Have you ever eaten a raw sweet potato? It is nasty and starchy. Not sweet. That starch is a polysaccharide – which literally means "many sugars", in this case glucose molecules lined up to make the starch. When they are connected like that they don't taste sweet. There is an enzyme that breaks the starch molecules apart into glucose molecules. It is active between 58 and 77 degrees. If you put you sweet potatoes straight into a hot oven, they are not going to spend much time in the temperature zone in which they sweeten up. You can sous-vide sweet potatoes within this temperature zone orpeel and chop them and drop the chunks into a large pot of water around 80 degrees. Cover and leave in a warm spot for an hour. Drain, dry, lightly oil and season and roast as usual. The now sweet juice will brown and caramelise as it cooks, creating all sorts of new flavour compounds.

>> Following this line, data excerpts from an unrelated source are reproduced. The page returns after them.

Genes
  111145252: choline O-acetyltransferase [K00623; EC 2.3.1.6]
  111145623: acetylcholinesterase isoform X1 [K01049; EC 3.1.1.7]
  111145430: vesicular acetylcholine transporter [K14636]
  111150081: muscarinic acetylcholine receptor M1 [K04129]
  111144973: muscarinic acetylcholine receptor M3 [K04131]
  111140224: muscarinic acetylcholine receptor M5 [K04133]
  111153498: guanine nucleotide-binding protein G(q) subunit alpha [K04634]
  111161857: guanine nucleotide-binding protein subunit alpha-11 [K04635]
  111141432: 1-phosphatidylinositol 4,5-bisphosphate phosphodiesterase beta-1 [K05858; EC 3.1.4.11]
  111162302: 1-phosphatidylinositol 4,5-bisphosphate phosphodiesterase beta-2 isoform X1 [K05858; EC 3.1.4.11]
  111141620: 1-phosphatidylinositol 4,5-bisphosphate phosphodiesterase beta-4 isoform X1 [K05858; EC 3.1.4.11]
  111150005: 1-phosphatidylinositol 4,5-bisphosphate phosphodiesterase beta-3 isoform X1 [K05858; EC 3.1.4.11]
  ITPR1 (111144005): inositol 1,4,5-triphosphate receptor type 1 [K04958]
  ITPR2 (111159979): inositol 1,4,5-triphosphate receptor type 2 [K04959]
  ITPR3 (111152507): inositol 1,4,5-triphosphate receptor type 3 [K04960]
  111158087: protein kinase C alpha type isoform X1 [K02677; EC 2.7.11.13]
  111162208: protein kinase C beta type isoform X1 [K19662; EC 2.7.11.13]
  111139613: protein kinase C gamma type [K19663; EC 2.7.11.13]
  111149772: potassium voltage-gated channel subfamily KQT member 1 [K04926]
  111141924: potassium voltage-gated channel subfamily KQT member 2 isoform X1 [K04927]
  111146660: potassium voltage-gated channel subfamily KQT member 3 [K04928]
  111143291: potassium voltage-gated channel subfamily KQT member 4 isoform X1 [K04929]
  111152345: potassium voltage-gated channel subfamily KQT member 5 isoform X1 [K04930]
  KCNJ2 (111158151): inward rectifier potassium channel 2 [K04996]
  111139242: ATP-sensitive inward rectifier potassium channel 12 [K05005]
  KCNJ4 (111157656): inward rectifier potassium channel 4 [K04998]
  KCNJ14 (111160668): ATP-sensitive inward rectifier potassium channel 14 [K05007]
  111152067: muscarinic acetylcholine receptor M2 [K04130]
  111150135: muscarinic acetylcholine receptor M4 [K04132]
  111155312: guanine nucleotide-binding protein G(i) subunit alpha-1 [K04630]
  111143783: guanine nucleotide-binding protein G(i) subunit alpha-2 [K04630]
  GNAI3 (111143343): guanine nucleotide-binding protein G(k) subunit alpha [K04630]
  111157367: guanine nucleotide-binding protein G(o) subunit alpha [K04534]
  111154601: guanine nucleotide-binding protein G(I)/G(S)/G(T) subunit beta-1 [K04536]
  111145586: guanine nucleotide-binding protein G(I)/G(S)/G(T) subunit beta-2 isoform X1 [K04537]
  111159773: guanine nucleotide-binding protein G(I)/G(S)/G(T) subunit beta-3 [K07825]
  111148588: guanine nucleotide-binding protein subunit beta-4 [K04538]
  GNB5 (111140421): guanine nucleotide-binding protein subunit beta-5 [K04539]
  111159618: guanine nucleotide-binding protein G(I)/G(S)/G(O) subunit gamma-2 isoform X1 [K07826]
  111149566: guanine nucleotide-binding protein G(I)/G(S)/G(O) subunit gamma-3 [K04540]
  111160502: guanine nucleotide-binding protein G(I)/G(S)/G(O) subunit gamma-4 [K04541]
  111143000: guanine nucleotide-binding protein G(I)/G(S)/G(O) subunit gamma-5 [K04542]
  111161718: guanine nucleotide-binding protein G(I)/G(S)/G(O) subunit gamma-7 [K04543]
  111160835: guanine nucleotide-binding protein G(I)/G(S)/G(O) subunit gamma-8 [K04544]
  111145828: guanine nucleotide-binding protein G(I)/G(S)/G(O) subunit gamma-10 [K04545]
  111147333: guanine nucleotide-binding protein G(I)/G(S)/G(O) subunit gamma-11 [K04546]
  GNG14 (111162432): uncharacterized LOC105372280 homolog [K04347]
  111142967: guanine nucleotide-binding protein G(I)/G(S)/G(O) subunit gamma-12 [K04347]
  111156207: guanine nucleotide-binding protein G(I)/G(S)/G(O) subunit gamma-13 [K04547]
  111147281: guanine nucleotide-binding protein G(T) subunit gamma-T1 [K04548]
  111151818: guanine nucleotide-binding protein G(I)/G(S)/G(O) subunit gamma-T2 [K04549]
  KCNJ3 (111143157): G protein-activated inward rectifier potassium channel 1 [K04997]
  KCNJ6 (111155756): G protein-activated inward rectifier potassium channel 2 [K05000]
  111155215: phosphatidylinositol 4,5-bisphosphate 3-kinase catalytic subunit gamma isoform [K21289; EC 2.7.1.153]
  111161090: phosphoinositide 3-kinase regulatory subunit 6 [K21290]
  111161150: phosphoinositide 3-kinase regulatory subunit 5 [K21290]
  111140316: GTPase HRas isoform X1 [K02833]
  111159984: GTPase KRas isoform X1 [K07827]
  111143238: GTPase NRas [K07828]
  111153158: dual specificity mitogen-activated protein kinase kinase 1 [K04368; EC 2.7.12.2]
  111162236: LOW QUALITY PROTEIN: mitogen-activated protein kinase 3 [K04371; EC 2.7.11.24]
  111142759: mitogen-activated protein kinase 1 [K04371; EC 2.7.11.24]
  FOS (111148602): proto-oncogene protein c-fos [K04379]
  111152691: LOW QUALITY PROTEIN: neuronal acetylcholine receptor subunit alpha-7 [K04809]
  111141686: neuronal acetylcholine receptor subunit alpha-4 isoform X1 [K04806]
  111138994: neuronal acetylcholine receptor subunit beta-2 [K04813]
  111152661: neuronal acetylcholine receptor subunit alpha-3 [K04805]
  111152659: neuronal acetylcholine receptor subunit beta-4 [K04815]
  111144533: neuronal acetylcholine receptor subunit alpha-6 isoform X1 [K04808]
  111157054: adenylate cyclase type 1 [K08041; EC 4.6.1.1]
  111153427: adenylate cyclase type 2 [K08042; EC 4.6.1.1]
  ADCY3 (111154044): adenylate cyclase type 3 isoform X1 [K08043; EC 4.6.1.1]
  111162403: adenylate cyclase type 4 isoform X1 [K08044; EC 4.6.1.1]
  111155044: adenylate cyclase type 5 [K08045; EC 4.6.1.1]
  111157825: adenylate cyclase type 6 [K08046; EC 4.6.1.1]
  111157326: adenylate cyclase type 7 isoform X1 [K08047; EC 4.6.1.1]
  111146667: adenylate cyclase type 8 [K08048; EC 4.6.1.1]
  111156133: adenylate cyclase type 9 [K08049; EC 4.6.1.1]
  111162516: cAMP-dependent protein kinase catalytic subunit alpha isoform X1 [K04345; EC 2.7.11.11]
  111143399: cAMP-dependent protein kinase catalytic subunit beta isoform X1 [K04345; EC 2.7.11.11]
  111147575: cyclic AMP-responsive element-binding protein 1 [K05870]
  111157635: cyclic AMP-dependent transcription factor ATF-4 [K04374]
  111151973: cyclic AMP-responsive element-binding protein 3 [K09048]
  111146280: cyclic AMP-responsive element-binding protein 3 [K09048]
  111150050: cyclic AMP-responsive element-binding protein 3 [K09048]
  111138943: cyclic AMP-responsive element-binding protein 3 [K09048]
  111161856: cyclic AMP-responsive element-binding protein 3 [K09048]
  111147321: cyclic AMP-responsive element-binding protein 5 [K09047]
  111140840: calcium/calmodulin-dependent protein kinase type II subunit alpha [K04515; EC 2.7.11.17]
  111145432: calcium/calmodulin-dependent protein kinase type II subunit gamma isoform X1 [K04515; EC 2.7.11.17]
  111153485: calcium/calmodulin-dependent protein kinase type II subunit delta isoform X1 [K04515; EC 2.7.11.17]
  111156985: calcium/calmodulin-dependent protein kinase type II subunit beta [K04515; EC 2.7.11.17]
  111148267: calcium/calmodulin-dependent protein kinase type IV [K05869; EC 2.7.11.17]
  111153517: tyrosine-protein kinase JAK2 [K04447; EC 2.7.10.2]
  111158275: tyrosine-protein kinase Fyn isoform X1 [K05703; EC 2.7.10.2]
  111155003: LOW QUALITY PROTEIN: phosphatidylinositol 4,5-bisphosphate 3-kinase catalytic subunit beta isoform [K00922; EC 2.7.1.153]
  111147545: phosphatidylinositol 4,5-bisphosphate 3-kinase catalytic subunit alpha isoform [K00922; EC 2.7.1.153]
  111154641: phosphatidylinositol 4,5-bisphosphate 3-kinase catalytic subunit delta isoform isoform X1 [K00922; EC 2.7.1.153]
  111143470: phosphoinositide-3-kinase regulatory subunit alpha/beta/delta [K02649]
  111155224: phosphoinositide-3-kinase regulatory subunit alpha/beta/delta [K02649]
  111143790: phosphoinositide-3-kinase regulatory subunit alpha/beta/delta [K02649]
  111161374: RAC-beta serine/threonine-protein kinase [K04456; EC 2.7.11.1]
  111148765: RAC-alpha serine/threonine-protein kinase isoform X1 [K04456; EC 2.7.11.1]
  111150885: RAC-gamma serine/threonine-protein kinase isoform X1 [K04456; EC 2.7.11.1]
  BCL2 (111154217): apoptosis regulator Bcl-2 [K02161]
  111162543: voltage-dependent calcium channel P/Q type alpha-1A [K04344]
  111145672: voltage-dependent calcium channel N type alpha-1B [K04849]
  111159674: voltage-dependent calcium channel L type alpha-1C [K04850]
  111143738: voltage-dependent calcium channel L type alpha-1D [K04851]
  111150407: voltage-dependent calcium channel L type alpha-1F [K04853]
  111150995: voltage-dependent calcium channel L type alpha-1S [K04857]
  111155953: high affinity choline transporter 1 [K14387]

Compounds on the map
CoA; Acetyl-CoA; Acetate; Calcium cation; Choline; Diacylglycerol; Potassium cation; 3',5'-Cyclic AMP; D-myo-Inositol 1,4,5-trisphosphate; Sodium cation; Acetylcholine; 1-Phosphatidyl-D-myo-inositol 4,5-bisphosphate

Related pathways
  Glycerophospholipid metabolism; MAPK signaling pathway; Calcium signaling pathway; Synaptic vesicle cycle; Fat digestion and absorption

How do I make salads delicious like they do in restaurants? L. Ho

Use glutamic acid. The real MSG – umami-rich ingredients such as parmesan, pecorino and anchovies. Take 180ml of extra virgin olive oil, 30ml of dijon mustard and 30ml of really good wine vinegar, add four anchovy fillets or two packed tablespoons of grated parmesan or good pecorino and blitz in a food processor or with a stick blender. Dress the salad at the table by pouring as much as you like into the bowl, adding the leaves then massaging the dressing through.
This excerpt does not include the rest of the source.